Fault currents (or short circuit currents) in electrical networks are unavoidable. Short circuit current levels can be few times and up to many tens of times higher than the normal current levels in the network.
As the complexity of networks increases with growing demand, rapid addition of distributed generation sources and meshing of networks - fault currents increase significantly. If fault current levels increase beyond the capabilities of the network equipment - measures must be taken to reduce these levels.

Saturated core fault current limiters (FCL) are advanced network infrastructure devices used in electrical grids in order to reduce the level of current when a short circuit occurs. Saturated core FCLs are commercially available, reliable and proven devices. GridON's FCLs are particularly attractive to network operators, since they are built using standard transformer technology. Such devices have been operating for several years in Great-Britain with outstanding results both in normal operation and in fault events.

These devices are series connected to the network. They react instantly to fault currents and present high impedance to significantly reduce the fault current level during the entire fault duration. They recover immediately to normal operation once the fault is cleared.

Yet some applications can benefit from increased performance envelope and also from reduced size and mass. Such enhancements can increase the addressable space these devices can cater for, and increase their adoption rate in the market. Specifically - applications such as distributed generation connections and industrial grids - will benefit greatly from such improvements. Requests for distributed generation connection to distribution networks are continuously rising, and very often rejected due fault current headroom, particularly in dense urban areas. Availability of reduced size FCLs would allow such connections to be approved in increasing rates, and in turn contribute to lower electricity prices, improved power quality and network availability and capacity.


This project aims to achieve such enhancements by utilizing auxiliary subsystems that can enable designing saturated core FCLs that are up to 85% lighter than existing ones, while improving their performance envelope.

Such advances will enable offering customers significantly cost reduced devices - and speed up their adoption rate.

As a starting point, specifications were identified for a commercial case of an FCL. Specifications were then written for a scaled-down device as a basis for enhancements.
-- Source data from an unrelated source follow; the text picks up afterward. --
Glycine, serine and threonine metabolism
- Betaine aldehyde + H2O + NAD+ -> Glycine betaine + 2 H+ + NADH in the cytosol. Betaine-aldehyde dehydrogenase (EC 1.2.1.8), encoded by WP_069393674.1 or WP_085303843.1.
- Glycine + H+ + Lipoylprotein -> CO2 + S Aminomethyldihydrolipoylprotein in the cytosol. Glycine-cleavage complex (EC 1.4.4.2), encoded by WP_085302388.1.

Alternate Carbon and Nitrogen source, Amines and Polyamines Metabolism
- Betaine aldehyde + H2O + NADP+ -> Glycine betaine + 2 H+ + NADPH in the cytosol. Betaine-aldehyde dehydrogenase (EC 1.2.1.8), encoded by WP_069393674.1 or WP_085303843.1.
- H2O + Choline sulfate -> Choline + H+ + Sulfate in the cytosol. CHOLINE-SULFATASE-RXN (EC 3.1.6.6), encoded by WP_085301974.1.

Pyrimidine metabolism
- CTP + H+ + H2O -> Ammonium + UTP in the cytosol. DCTP deaminase (EC 3.5.4.13), encoded by WP_069390691.1.

Purine metabolism
- ATP + Deoxyguanosine -> ADP + DGMP + H+ in the cytosol. Deoxyguanosine kinase (EC 2.7.1.113, 2.7.1.145, 2.7.1.74), no gene assigned.
- ATP + IDP -> ADP + ITP in the cytosol. Nucleoside diphosphate kinase  ATPIDP (EC 2.7.4.6), encoded by WP_069393446.1.

Folate biosynthesis
- Dihydroneopterin -> Glycolaldehyde + 2 Amino 4 hydroxy 6 hydroxymethyl 7 8 dihydropteridine in the cytosol. Dihydroneopterin aldolase, no gene assigned.

UTP/CTP de novo Synthesis
- (S)-Dihydroorotate + Menaquinone 6 <-> Orotate + Menaquinol 6 in the cytosol. DHORD3 (EC 1.3.3.1), encoded by WP_085302350.1.

Riboflavin metabolism
- GTP + 3 H2O -> Formate + 2 H+ + Diphosphate + 2 5 Diamino 6 hydroxy 4 5 phosphoribosylamino pyrimidine in the cytosol. GTP cyclohydrolase II, encoded by WP_069391962.1.
- H+ + H2O + 2 5 Diamino 6 hydroxy 4 5 phosphoribosylamino pyrimidine -> 5-Amino-6-(5'-phosphoribosylamino)uracil + Ammonium in the cytosol. Diaminohydroxyphosphoribosylaminopyrimidine deaminase, encoded by WP_069391957.1.

Fatty acid synthesis
- Decanoyl-ACP (n-C10:0ACP) + 3 H+ + Malonyl-[acyl-carrier protein] + 2 NADPH -> Acyl carrier protein + CO2 + Dodecanoyl-ACP (n-C12:0ACP) + H2O + 2 NADP+ in the cytosol. Fatty acid biosynthesis (n-C12:0), no gene assigned.

Methane metabolism
- Formate + NAD+ -> CO2 + NADH in the cytosol. Formate dehydrogenase (EC 1.2.1.2), encoded by WP_085304066.1.

Phosphate and sulfur
- O2 + Flavin mononucleotide reduced + Hexanesulfonate -> FMN + H+ + H2O + Sulfite + Hexanal in the cytosol. FMN dependent monooxygenase  hexanesulfonate, encoded by WP_085305526.1.
- O2 + Taurine + Flavin mononucleotide reduced -> FMN + H+ + H2O + Sulfite + Aminoacetaldehyde in the cytosol. FMN dependent monooxygenase  taurine, encoded by WP_085305526.1.

Respiratory chain
- NADP+ + Reduced ferredoxin <-> H+ + NADPH + Oxidized ferredoxin in the cytosol. FRDO (EC 1.18.1.2), encoded by WP_069393422.1 and WP_069393448.1.

Galactose metabolism
- Alpha-D-Galactose 1-phosphate + H+ + UTP <-> Diphosphate + UDPgalactose in the cytosol. Galactose 1 phosphate uridylyltransferase (EC 2.7.7.64), no gene assigned.
Targets with a functional binding site (FunTFBS) (157):
Carubv10019871m.g, Carubv10026281m.g, Carubv10026220m.g, Carubv10025988m.g, Carubv10011371m.g, Carubv10000310m.g, Carubv10008868m.g, Carubv10017503m.g, Carubv10016134m.g, Carubv10000921m.g, Carubv10004952m.g, Carubv10007847m.g, Carubv10009669m.g, Carubv10013977m.g, Carubv10015230m.g, Carubv10027659m.g, Carubv10024530m.g, Carubv10003214m.g, Carubv10015018m.g, Carubv10003501m.g, Carubv10015628m.g, Carubv10005809m.g, Carubv10024197m.g, Carubv10010610m.g, Carubv10000508m.g,
Carubv10001361m.g, Carubv10017727m.g, Carubv10005759m.g, Carubv10012083m.g, Carubv10023136m.g, Carubv10013332m.g, Carubv10015463m.g, Carubv10023022m.g, Carubv10004734m.g, Carubv10001670m.g, Carubv10024144m.g, Carubv10016962m.g, Carubv10010042m.g, Carubv10022801m.g, Carubv10010431m.g, Carubv10004311m.g, Carubv10019758m.g, Carubv10015212m.g, Carubv10019401m.g, Carubv10010037m.g, Carubv10006206m.g, Carubv10022183m.g, Carubv10013229m.g, Carubv10023037m.g, Carubv10004368m.g,
Carubv10003876m.g, Carubv10023130m.g, Carubv10005959m.g, Carubv10028318m.g, Carubv10002752m.g, Carubv10003976m.g, Carubv10013777m.g, Carubv10019062m.g, Carubv10017609m.g, Carubv10017448m.g, Carubv10002395m.g, Carubv10023591m.g, Carubv10018874m.g, Carubv10005236m.g, Carubv10018144m.g, Carubv10000915m.g, Carubv10025061m.g, Carubv10022219m.g, Carubv10017032m.g, Carubv10022083m.g, Carubv10002932m.g, Carubv10022177m.g, Carubv10011251m.g, Carubv10020190m.g, Carubv10020320m.g,
Carubv10008080m.g, Carubv10020110m.g, Carubv10000458m.g, Carubv10010850m.g, Carubv10007866m.g, Carubv10020107m.g, Carubv10024094m.g, Carubv10002071m.g, Carubv10025113m.g, Carubv10021099m.g, Carubv10027793m.g, Carubv10011155m.g, Carubv10013625m.g, Carubv10019099m.g, Carubv10006775m.g, Carubv10024693m.g, Carubv10005890m.g, Carubv10014974m.g, Carubv10026130m.g, Carubv10005423m.g, Carubv10005928m.g, Carubv10000715m.g, Carubv10019038m.g, Carubv10010586m.g, Carubv10019607m.g,
Carubv10012376m.g, Carubv10008376m.g, Carubv10011096m.g, Carubv10022302m.g, Carubv10016904m.g, Carubv10013045m.g, Carubv10018670m.g, Carubv10026370m.g, Carubv10017903m.g, Carubv10009235m.g, Carubv10001131m.g, Carubv10010570m.g, Carubv10019213m.g, Carubv10015068m.g, Carubv10027547m.g, Carubv10006962m.g, Carubv10018890m.g, Carubv10014090m.g, Carubv10019440m.g, Carubv10004216m.g, Carubv10008996m.g, Carubv10016193m.g, Carubv10004719m.g, Carubv10022776m.g, Carubv10021893m.g,
Carubv10022495m.g, Carubv10011666m.g, Carubv10026991m.g, Carubv10000087m.g, Carubv10022005m.g, Carubv10022292m.g, Carubv10005203m.g, Carubv10008775m.g, Carubv10014812m.g, Carubv10006848m.g, Carubv10002180m.g, Carubv10028256m.g, Carubv10013894m.g, Carubv10008253m.g, Carubv10002178m.g, Carubv10012627m.g, Carubv10018988m.g, Carubv10016892m.g, Carubv10000977m.g, Carubv10026817m.g, Carubv10025873m.g, Carubv10001400m.g, Carubv10015239m.g, Carubv10013408m.g, Carubv10001640m.g,
Carubv10013792m.g, Carubv10005570m.g, Carubv10005333m.g, Carubv10025217m.g, Carubv10021692m.g, Carubv10018334m.g, Carubv10014259m.g

Targets with a motif in a conserved element (716):
Carubv10016013m.g, Carubv10013218m.g, Carubv10020670m.g, Carubv10028628m.g, Carubv10018752m.g, Carubv10015199m.g, Carubv10002053m.g, Carubv10017007m.g, Carubv10012543m.g, Carubv10023901m.g, Carubv10001771m.g, Carubv10000091m.g, Carubv10015606m.g, Carubv10013038m.g, Carubv10000649m.g, Carubv10016731m.g, Carubv10012595m.g, Carubv10006719m.g, Carubv10007274m.g, Carubv10003401m.g, Carubv10021262m.g, Carubv10023003m.g, Carubv10001794m.g, Carubv10023125m.g, Carubv10012574m.g,
Carubv10002774m.g, Carubv10008453m.g, Carubv10026995m.g, Carubv10003267m.g, Carubv10018785m.g, Carubv10028313m.g, Carubv10009251m.g, Carubv10013138m.g, Carubv10001292m.g, Carubv10018685m.g, Carubv10010492m.g, Carubv10013899m.g, Carubv10005706m.g, Carubv10001638m.g, Carubv10024001m.g, Carubv10020606m.g, Carubv10014007m.g, Carubv10020482m.g, Carubv10019371m.g, Carubv10011954m.g, Carubv10022206m.g, Carubv10013969m.g, Carubv10002626m.g, Carubv10008904m.g, Carubv10026960m.g,
Carubv10010178m.g, Carubv10018949m.g, Carubv10003486m.g, Carubv10017960m.g, Carubv10005417m.g, Carubv10025415m.g, Carubv10006037m.g, Carubv10025965m.g, Carubv10004232m.g, Carubv10022485m.g, Carubv10021608m.g, Carubv10005872m.g, Carubv10016700m.g, Carubv10028465m.g, Carubv10016274m.g, Carubv10020733m.g, Carubv10010893m.g, Carubv10016955m.g, Carubv10012982m.g, Carubv10009904m.g, Carubv10017920m.g, Carubv10010339m.g, Carubv10005371m.g, Carubv10023524m.g, Carubv10024250m.g,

Then specifications were written for devices that would benefit from the enhancements developed in this project. This showed the mass reduction potential of the enhancements.
Conceptual design and preliminary simulations were performed, further affirming the potential of the enhancements, showing the FCLs may be designed much more compact than the baseline technology, up to 85% lighter.
Based on the original project's scope - detailed design was completed, including two improvement directions described in the project proposal. Design reviews were prepared and submitted.
Prototypes have been manufactured and extensive testing was performed, both in GridON's lab and in the Israeli Electric Company short circuit test lab. The tests were successful and proved the directions identified in the project proposal achieved their technology improvement goals.
Following the successful tests, an up-scaled system for commercial applications was designed, as well as an enhanced fault detection system.
The extensive learning accumulated during this project, and in depth assessment of emerging switching-FCL technologies, allowed GridON to further validate its new technology, and assure its fit for use in multiple network configurations.
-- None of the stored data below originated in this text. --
Carbohydrate-active enzymes of one genome, by CAZy family (locus or protein name [GenBank protein]).
Glycoside Hydrolases (GH) in 32 proteins; GlycosylTransferases (GT) in 16 proteins; Polysaccharide Lyases (PL) in 2 proteins; Carbohydrate Esterases (CE) in 2 proteins; Carbohydrate-Binding Modules (CBM) in 8 proteins

GH1 (3): ABVA18_07945 [XHX39807.1]; ABVA18_03160 [XHX40805.1]; ABVA18_06635 [XHX39558.1]
GH2 (2): ABVA18_07025 (UidA) [XHX39629.1]; ABVA18_07895 [XHX39797.1]
GH3 (1): ABVA18_06990 [XHX39622.1]
GH13 (5): ABVA18_10060 (TreC) [XHX40190.1]; ABVA18_01315 (DexB) [XHX40477.1]; ABVA18_09105 [XHX40014.1]; ABVA18_02980 [XHX40772.1]; ABVA18_01835 [XHX40566.1]
GH23 (1): ABVA18_04980 [XHX41150.1]
GH25 (1): ABVA18_03330 [XHX40839.1]
GH32 (1): ABVA18_08970 [XHX39987.1]
GH35 (1): ABVA18_03630 [XHX40895.1]
GH38 (1): ABVA18_07965 [XHX39811.1]
GH73 (3): ABVA18_08765 [XHX39949.1]; ABVA18_04300 [XHX41023.1]; ABVA18_04295 [XHX41022.1]
GH77 (1): ABVA18_06495 (MalQ) [XHX39532.1]
GH84 (1): ABVA18_07950 [XHX39808.1]
GH88 (1): ABVA18_03480 [XHX40867.1]
GH92 (1): ABVA18_07935 [XHX39805.1]
GH125 (1): ABVA18_07960 [XHX39810.1]
GHnc (4): ABVA18_10460 [XHX40262.1]; ABVA18_01580 [XHX40527.1]; ABVA18_08930 [XHX39979.1]; ABVA18_05075 [XHX41167.1]
GT2 (4): ABVA18_03995 [XHX40962.1]; ABVA18_04010 [XHX40965.1]; ABVA18_04020 [XHX40967.1]; ABVA18_02950 [XHX40767.1]
GT4 (4): ABVA18_04035 [XHX40970.1]; ABVA18_03990 (Cps2T) [XHX40961.1]; ABVA18_02985 [XHX40773.1]; ABVA18_02990 [XHX40774.1]
GT5 (1): ABVA18_03835 (GlgA) [XHX40932.1]
GT28 (1): ABVA18_07540 [XHX39731.1]
GT35 (1): ABVA18_06490 (GlgP) [XHX39531.1]
GT51 (3): ABVA18_00765 (Pbp1B) [XHX40378.1]; ABVA18_09910 (Pbp2A) [XHX40163.1]; ABVA18_08245 (Pbp1A) [XHX39852.1]
GT119 (2): ABVA18_03365 [XHX40846.1]; ABVA18_03715 [XHX40910.1]
PL12 (1): ABVA18_03460 [XHX40863.1]
CE4 (1): ABVA18_07095 [XHX39642.1]
CE9 (1): ABVA18_08415 (NagA) [XHX39884.1]
CBM34+GH13 (1): ABVA18_06545 [XHX39542.1]
CBM41+CBM41+CBM48+GH13 (1): ABVA18_01320 [XHX40478.1]
CBM41+CBM48+GH13 (1): ABVA18_03815 (PulA) [XHX41254.1]
CBM48+GH13 (1): ABVA18_03820 (GlgB) [XHX40929.1]
CBM50 (1): ABVA18_02720 [XHX40730.1]
CBM70+PL8 (1): ABVA18_03510 [XHX40873.1]

This is Streptococcus dysgalactiae subsp. equisimilis MGCS35648.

The progress made in this project has proven the ability to offer significant size and cost reduction of the existing saturated-core FCL technology, while improving its performance envelope.
These improvements can enable much faster adoption of these already well-established products, and allow for significant cost saving in electrical transmission and distribution, as well as in industrial applications, by allowing the continued utilization of fit-for-use equipment, rather than retiring it early.
The improvements developed in this project also enable further reduction of network losses and improved network availability and power quality, as well as inter-connectivity and meshing of grids.
The improved performance envelope allows numerous application to be tapped by this technology, thus enabling the economic design of future networks.